K is algebraically closed.
Are $GL_2(K)$ and $SL_2(K)\circ_2 T_1$ (central product) isomorphic or equal as algebraic groups? A paper says so but I cannot see it.
I am aware $GL_n(K)$ is isomorphic to the semidirect product of $SL_n(K)$ and $K^*$ as abstract groups.
With $char(K)\ne 2$, let $$G=SL_2(K)\times GL_1(K),\qquad H=\{ (1,1),(-1,-1)\}$$
then $$K[G]=K[x_1,x_2,x_3,x_4,x_5,x_6]/(x_1x_4-x_2x_3-1,x_5x_6-1)$$ and $K[G/H]$ is the subring of $K[G]$ fixed by the automorphism $(g,k)\to (-g,-k)$
that is $K[G/H]$ is the subring generated by the $x_ix_j$, a finitely generated $K$-algebra, which gives our affine variety model for $G/H$.

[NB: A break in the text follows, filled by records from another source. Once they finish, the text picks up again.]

Pathway figure: Beta adrenergic receptor signaling pathway
Paper: The Impact of Beta Blockers on Survival in Cancer Patients: A Systematic Review and Meta-Analysis. Alisha E. Sharma, et al. Cancers (Basel). 2025 Apr;17(8). PMC12026060, F1
Possible Homo sapiens genes, matched automatically to the figure's text: SUCLG2, GNB1, GNB2, GNB3, GNB4, GNB5, ATP8A2, APRT, MFAP1, ALDH7A1, PDE2A, PDE9A, PDE10A, PDE11A, PDE1A, PDE1B, PDE1C, PDE3A, PDE3B, PDE4A, PDE4B, PDE4C, PDE4D, PDE6A, PDE6B, PDE6C, PDE7A, PDE7B, PDE8A, PDE8B, CAMP

Caption: Beta adrenergic receptor signaling pathway. Legend: ATP, adenosine triphosphate; cAMP, cyclic adenosine monophosphate; PDE, phosphodiesterase; PKA, protein kinase A; Gαs, G-alpha subunit; Gβ/γ, G-beta/gamma subunits; β1, β2, β3, beta-adrenergic receptors
Relations of Homo sapiens SLC16A7 in Comparative Toxicogenomics Database, through Pathway Commons
This database curates links between chemicals and genes. Its gene-to-gene pairs are inferred by rule, often only because both genes are linked to the same chemical, so the cited papers may not show a direct effect.

SLC16A7 has its expression controlled by NOG [PMID 27188386]; TGFB1 [PMID 30165855].
SLC16A7 is affected by 17beta-estradiol [PMID 19619570, 22217510, 30165855, 32145629]; 2,3,7,8-tetrachlorodibenzodioxine [PMID 19619570, 20106945, 20702594, 21632981, 22298810, 28213091 and 1 more]; 4,4'-sulfonyldiphenol [PMID 34186270]; Bisphenol B [PMID 34186270]; Licochalcone B [PMID 33647349]; N(alpha)-methyl-L-tryptophan [PMID 31054353]; acrolein [PMID 32699268]; aflatoxin B1 [PMID 30157460]; all-trans-retinoic acid [PMID 15498508, 21934132, 33167477]; alpha-pinene [PMID 32699268]; aristolochic acid A [PMID 33212167]; benzo[a]pyrene [PMID 30157460]; benzo[a]pyrene diol epoxide I [PMID 20018196]; bisphenol A [PMID 28505145, 31601247, 34186270]; bisphenol F [PMID 34186270]; cisplatin [PMID 27392435]; copper(II) sulfate [PMID 19549813]; coumarin [PMID 35688186]; dorsomorphin [PMID 27188386]; doxorubicin [PMID 29803840]; formaldehyde [PMID 27664576]; geldanamycin [PMID 26705709]; isotretinoin [PMID 20436886]; norethisterone acetate [PMID 22217510]; ozone [PMID 32699268].
SLC16A7 is affected by p-chloromercuribenzoic acid [PMID 26272509, 27188386]; paracetamol [PMID 21420995, 26690555, 29067470, 33387578]; phenylmercury acetate [PMID 26272509, 27188386]; progesterone [PMID 21795739]; silicon dioxide [PMID 19073995, 22300531, 25351596, 25895662]; tamibarotene [PMID 15498508]; testosterone enanthate [PMID 17440010]; trichostatin A [PMID 24935251, 26272509, 26705709, 27188386]; valproic acid [PMID 23179753, 24383497, 24535564, 24935251, 25979313, 26272509 and 3 more]; volatile organic compound [PMID 32699268].
A biochemical reaction

Equation
Acetyl-CoA + Alkane-alpha,omega-diamine <=> CoA + N-Acetyldiamine

Compounds
- CoA (C00010, C21H36N7O16P3S)
- Acetyl-CoA (C00024, C23H38N7O17P3S)
- N-Acetyldiamine (C02297, C2H6N2O(CH2)n)
- Alkane-alpha,omega-diamine (C03687, H4N2(CH2)n)

Substrate-product pairs
- CoA / Acetyl-CoA (RC00004)
- N-Acetyldiamine / Alkane-alpha,omega-diamine (RC00096)

This reaction is acetyl-CoA:alkane-alpha,omega-diamine N-acetyltransferase.
KEGG reaction R03910

Enzymes
- diamine N-acetyltransferase (EC 2.3.1.57)

Cross-references
- RHEA: 11119
polymethylated quercetin glucoside biosynthesis I - quercetin series (Chrysosplenium)

Source: MetaCyc pathway diagram

Identifier: PWY-7150

Processes:
1. 3-O-methylquercetin + SAM => SAH + 3,7-dimethylquercetin
   catalysed by: flavonol 7/4'-methyltransferase; 3-O-methylquercetin 7-O-methyltransferase (inhibited by 3,7-dimethylquercetin, Ca2+, Co2+, SAH, p-chloromercuribenzoate, Cu2+, N-ethylmaleimide, Zn2+)
2. 3,7-dimethylquercetin + SAM => H+ + SAH + 3,7,4'-trimethylquercetin
   catalysed by: 3,7dimethylquercetin/quercetagetin 4'-O-methyltransferase (inhibited by p-chloromercuribenzoate, 3,7,4'-trimethylquercetin, SAH, N-ethylmaleimide)
3. O2 + 3,7,4'-trimethylquercetin + NADPH + H+ => H2O + NADP+ + 2'-hydroxy 3,7,4'-trimethylquercetin
4. 2'-hydroxy 3,7,4'-trimethylquercetin + SAM => 2'-hydroxy 3,7,3',4'-tetramethylquercetin + SAH + H+
   catalysed by: methyl-quercetin/quercetagetin 3'/5'-O-methyltransferase (inhibited by p-chloromercuribenzoate, Ni2+)
5. 2'-hydroxy 3,7,3',4'-tetramethylquercetin + UDP-α-D-glucose => 3,7,3',4'-tetramethylquercetin 2'-O-β-D-glucoside + UDP + H+
   catalysed by: flavonol 2'-O-glucosyltransferase (inhibited by mercuriphenyl acetate, 3,7,3',4'-tetramethylquercetin 2'-O-β-D-glucoside, N-ethylmaleimide, Fe2+, p-chloromercuribenzoate, Cu2+, Zn2+)
6. UDP-α-D-glucose + 2'-hydroxy 3,7,4'-trimethylquercetin => UDP + 3,7,4'-trimethylquercetin 2'-O-β-D-glucoside + H+
   catalysed by: flavonol 2'-O-glucosyltransferase (inhibited by mercuriphenyl acetate, Cu2+, Zn2+, N-ethylmaleimide, 3,7,4'-trimethylquercetin 2'-O-β-D-glucoside, p-chloromercuribenzoate, Fe2+)
7. SAM + 3,7,4'-trimethylquercetin 2'-O-β-D-glucoside => H+ + 3,7,3',4'-tetramethylquercetin 2'-O-β-D-glucoside + SAH
   catalysed by: methyl-quercetin/quercetagetin glucoside 2'/3'-Omethyltransferase (inhibited by N-ethylmaleimide, mercuriphenyl acetate, Zn2+)
8. 3,7,4'-trimethylquercetin + SAM => 3,7,3',4'-tetramethylquercetin + H+ + SAH
   catalysed by: methyl-quercetin/quercetagetin 3'/5'-O-methyltransferase (inhibited by p-chloromercuribenzoate, Ni2+)
9. 3,7,4'-trimethylquercetin + O2 + 2-oxoglutarate => CO2 + succinate + 3,7,4'-trimethylquercetagetin
   catalysed by: flavonol 6-hydroxylase (inhibited by 3,7,4'-trimethylquercetagetin, EDTA)
Reaction: D-galactose + Glucosylceramide = Lactosylceramide + H2O
Not balanced or not checked.
Compounds:
- D-galactose (MNXM1108176; chebi:4139), C6H12O6, charge 0, SMILES OC[C@H]1OC(O)[C@H](O)[C@@H](O)[C@H]1O
- Glucosylceramide (MNXM728864; keggG:G10238)
- Lactosylceramide (MNXM732117; keggG:G00092)
- H2O (WATER; mnx:WATER), H2O, charge 0, SMILES [H]O[H]

The same reaction in each source database:
- KEGG: Lactosylceramide + H2O <=> Glucosylceramide + D-Galactose

Names: beta-galactosidase
EC numbers: 3.2.1.23 (beta-galactosidase)
Source identifiers: KEGG R06099
MetaNetX MNXR148115
PPP2R2B
Organism: Homo sapiens
Identifier: Q00005
Protein name: Serine/threonine-protein phosphatase 2A 55 kDa regulatory subunit B beta isoform

Regulation collected from pathway and interaction resources:
1. CAMK2A (Calcium/calmodulin-dependent protein kinase type II subunit alpha) acts on PPP2R2B [PhosphoSite; PMID 22583914]
2. CHEK2 (Serine/threonine-protein kinase Chk2) acts on PPP2R2B [HPRD, PhosphoPoint; PMID 16596250]
3. Signalling regulators without a cited paper, each acts on PPP2R2B: RAF1, TGFBR1 [PhosphoPoint]
4. AR (Androgen receptor) regulates transcription of PPP2R2B [HTRIdb; PMID 20610535]
5. CREB1 (Cyclic AMP-responsive element-binding protein 1) induces transcription of PPP2R2B [ExTRI, NTNU.Curated, TRRUST, DoRothEA confidence D; PMID 20533062]
6. MYC (Myc proto-oncogene protein) represses transcription of PPP2R2B [TFactS; PMID 11085504]
7. SP1 (Transcription factor Sp1) induces transcription of PPP2R2B [ExTRI, TRRUST, DoRothEA confidence D; PMID 20533062]
8. TFAP4 (Transcription factor AP-4) represses transcription of PPP2R2B [ExTRI, TRRUST, DoRothEA confidence D; PMID 20533062]
9. Phosphorylation at Ser20 by CAMK2A [PhosphoSite]
10. Phosphorylation at Ser21 by CAMK2A [PhosphoSite]
11. Phosphorylation at Ser22 by CAMK2A [PhosphoSite]
12. Binding partners, no direction known: PPP2R1A [HINT, IntAct; PMID 17274953, 19156129, 21075311, 26496610, 33961781]

Intercellular roles and location: adhesion, cell adhesion, intracellular, plasma membrane
# hsa-miR-151b

Organism: Homo sapiens
Source: miRTarBase
Content: experimentally tested microRNA to target interactions; genes are those of the organism named

Weak evidence from HITS-CLIP, PMID 19536157 (1):
CBLB

Weak evidence from HITS-CLIP, PMID 23313552 (6):
GARIN1A, YME1L1, KRT80, MANSC1, UBE2Z, LYRM4

Weak evidence from HITS-CLIP, PMID 28735896 (1):
- GPER1 (G protein-coupled estrogen receptor 1)

Weak evidence from PAR-CLIP, PMID 20371350 (4):
- AKT2 (AKT serine/threonine kinase 2)
- CDC50B (cell division cycle 50 P4-ATPase accessory subunit B)
- CRMP1 (collapsin response mediator protein 1)
- SLPI (secretory leukocyte peptidase inhibitor)

Weak evidence from PAR-CLIP, PMID 21572407 (3):
RAB5IF HOXA3 PPP1R3B

Weak evidence from PAR-CLIP, PMID 23446348 (3):
- ARHGDIA (Rho GDP dissociation inhibitor alpha)
- FKBP1A (FKBP prolyl isomerase 1A)
- GDI1 (GDP dissociation inhibitor 1)

Weak evidence from PAR-CLIP, PMID 23592263 (7):
BCL7A ERGIC2 LGALS3BP RFX2 SLC39A9 SLC6A1 SMYD1

Weak evidence from PAR-CLIP, PMID 24398324 (1):
- BARX1 (BARX homeobox 1)

Weak evidence from PAR-CLIP, PMID 26701625 (15):
- ADIRF (adipogenesis regulatory factor)
- ALDOA (aldolase, fructose-bisphosphate A)
- ATPAF1 (ATP synthase mitochondrial F1 complex assembly factor 1)
- CAMTA2 (calmodulin binding transcription activator 2)
- CAPN1 (calpain 1)
- CBX6 (chromobox 6)
- MEPCE (methylphosphate capping enzyme)
- OGDH (oxoglutarate dehydrogenase)
- PABPN1 (poly(A) binding protein nuclear 1)
- PLEKHM1 (pleckstrin homology and RUN domain containing M1)
- SPEF1 (sperm flagellar and cilia associated 1)
- STK35 (serine/threonine kinase 35)
- TMUB1 (transmembrane and ubiquitin like domain containing 1)
- UNC93B1 (unc-93B1 regulator of TLR signaling)
- ZNF469 (zinc finger protein 469)

Weak evidence from PAR-CLIP, PMID 27292025 (1):
ERGIC1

$$K[GL_2(K)]=K[a,b,c,d,e,f]/(ad-bc-e,ef-1)$$
The group isomorphism $G/H\to GL_2(K)$ is induced by the morphism $G\to GL_2(K),(g,k)\to gk$ given by $$( x_1,x_2,x_3,x_4,x_5,x_6)\to (x_5x_1,x_5x_2,x_5x_3,x_5x_4,x_5^2,x_6^2)$$
Note how the RHS only involves some $x_ix_j$, so it is a regular map $G/H\to GL_2(K)$.
The inverse morphism $GL_2(K)\to G/H$ is given by sending $(a,b,c,d,e,f)$ to the set of $x_ix_j$ with $$x_1=a\sqrt{f},x_2=b\sqrt{f},x_3=c\sqrt{f},x_4=d\sqrt{f},x_5=\sqrt{e},x_6=\sqrt{f}$$ in the $x_ix_j$ there are no square roots anymore, this is a regular map.
Surprisingly there is no need that $K$ is algebraically closed, if $k\in K$ then $\pm (\pmatrix{\sqrt{k}&0\\0&1/\sqrt{k}},\sqrt{k})$ is a $K$-point of $G/H$ whose image in $GL_2$ is $\pmatrix{k&0\\0&1}$.